Between January and May of 2016, I wrote the first ten thousand words of my third book. Between May and July of 2016, I tacked on a bit more than fifty thousand words to the project. After another couple of months spent revising, I was ready to do something with the book. I queried several agents who were uninterested, so I decided it was time to take the independent-publishing plunge for real. The Kindle version of Pritchard Daviess - A Blissful Existence became available on December 29, 2016--exactly a year and a half following my Billboard Encounter. The paperback version went live the following day.

 

Unfortunately, that’s where things ground to a halt. I had a lot of creative plates flipping around in midair. I’d finished NaNoWriMo with a 40k+ fantasy project I didn’t know quite what to do with. I’d sent off a spec script continuation of the BBC’s 1990s hit Keeping Up Appearances to the show’s octogenarian creator’s agent. (I never heard back.) I’d even written a two-act play with the help of my sister! All in all, I was exhausted from pushing so hard for more than a year, so I let my foot off the gas… got out of the car… left it on the shoulder of a dusty road in the middle of a forest somewhere… and forgot which way I’d tossed my keys.

 

Let’s skip ahead to December 2018. Two years had passed since I’d self-published Pritchard. I decided to make a few edits to the manuscript and released the book’s second edition just before Christmas. In the process, I took a hard look at my creative habits--specifically, the lack thereof. I’m not going to be too hard on myself, because it won’t do me much good at this point, and, looking back on those two years, there were undeniably positive moments. During that time, I found a local bookstore that was willing to carry Pritchard. Some of my work was included in a charity poetry anthology. I even built up a small following with a new blog featuring random rants and bits of humor. But, more often that not, I’d left a wake of unfinished projects several nautical miles long, and that didn’t sit well with me.

 

So I set a goal. In 2019, I was determined to publish three new books. The first project was an older idea I’d had about a Civil War soldier sending letters home to his pets. I started mostly from scratch and finished the rough draft in January. Dearest Fluffy - Off To War was released through multiple platforms on March 1, 2019. Between February and early March, I wrote two travel memoir first drafts that, combined with material from a trip in June of 2019, became National Treasures (a newsletter exclusive). Ultimately, it took intentionality, several progress thermometers drawn on a dry erase board, word count tracking spreadsheets, and blog hiatuses to ease me out of that rut.

 

Late in 2019, I beat the cobwebs out of my first play, One Final Affair, and heavily revised it. I’d originally drafted the script in early 2016, but I dragged my feet forever revising it into “proper” play format.
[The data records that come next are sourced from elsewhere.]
Genes (7): ADCY9, C15orf62, CDH12, EEF1A2, GATM, VIM, YWHAE
Column: Table_4.XLSX-ASD-related_risk-Unnamed_168
Caption: by fold-change signs x –log10 [p-value]—were positively enriched for ASD-related gene sets (summarized in **Supplementary Tables S4**)  Click here for additional data file

Genes (6): AFM, DIPK2A, GIGYF1, PKNOX2, RIN2, SNPH
Column: Table_4.XLSX-ASD-related_risk-Unnamed_169
Caption: by fold-change signs x –log10 [p-value]—were positively enriched for ASD-related gene sets (summarized in **Supplementary Tables S4**)  Click here for additional data file

Paper: PMC9978779 (part 2 of 5)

I’d promised my sister I’d have it completed by a certain date. I was only about seventeen months late, but who’s counting? In November, I started drafting a Christmas project and promptly dropped it, veering into another—Festive Figments, my first collection of short fiction. I packed in all the seasonal nostalgia I could spare.

 

Now, for the year you’ve all been waiting for… 2020. [Scream.] [Slap.] Sorry about that. In January, people kept saying, “Wait! So, it’s like the Roaring like Twenties again, like… right?” If we’re being honest, none of us really thought much about the meaning of “roaring” before 2020. It turns out, it’s a large, noisy engine of sadness, sickness, and disappointment that blows exhaust in your face and eyes, sunup to sundown.

 

Early in 2020—pre-lockdown, I finished drafting a play and a novelette (longer than a short story, shorter than a novel). At first, I described the play—published in August 2020 as Pioneer Pillow Talk—as a story that was all dialogue and no narrative (description, stage direction, etc.). And, then, I realized that’s pretty much just a play. So, I wrote it that way and pitched it to an audio drama publisher. Rejected.

 

Then, the lockdown descended like a pestilence. After a week or so spent floundering between creative projects, I acted. I committed to writing at least two pieces of short fiction a day (minus Sundays) that I released on a series of blogs, free of charge. That selflessness came with a price. I was ultimately banned from two groups on a social media network that shall remain nameless. (I can almost promise it’s not the one you’re thinking of.) Apparently, my prolific-ness bothered some people. Anyway, I stopped when I’d posted one hundred and fifty stories, all but a handful of which had been written between mid-March and early June 2020. I bundled the best of them into a collection called Jumbled (released October 2020).

 

Most of my summer was spent in the Editing Dungeon, as I un-affectionately call it. It wasn’t that bad, under the circumstances. The pandemic has/had—it’s ongoing as I write this—a way of limiting recreational activities. After two months, I managed to crawl out from under a stack of five rough drafts, putting the finishing touches on four of the titles. I left one down there—the novelette. It still reaches out from time to time to swap memes, but I’m not quite ready to march back down there and deal with it, man to manuscript.

 

Oh, and I wrapped up a secret non-fiction project that will be released in early 2021. I shopped it to a publisher—rejected. In only five days that time! I’m pretty sure that’s a record, because the five days even included a weekend. But I’m still typing. As I’m revising this essay midway through October 2020, I just finished the initial drafts of my first mystery novella and my third play. Rough drafts keep stacking up! Every time I sit and stare at a Word document and think, “This isn’t working—it’s unfinishable,” I remind myself, “Seventeen rough drafts (and counting). Seventeen! You finished those other stories, and you can finish this one too. Put in the work.”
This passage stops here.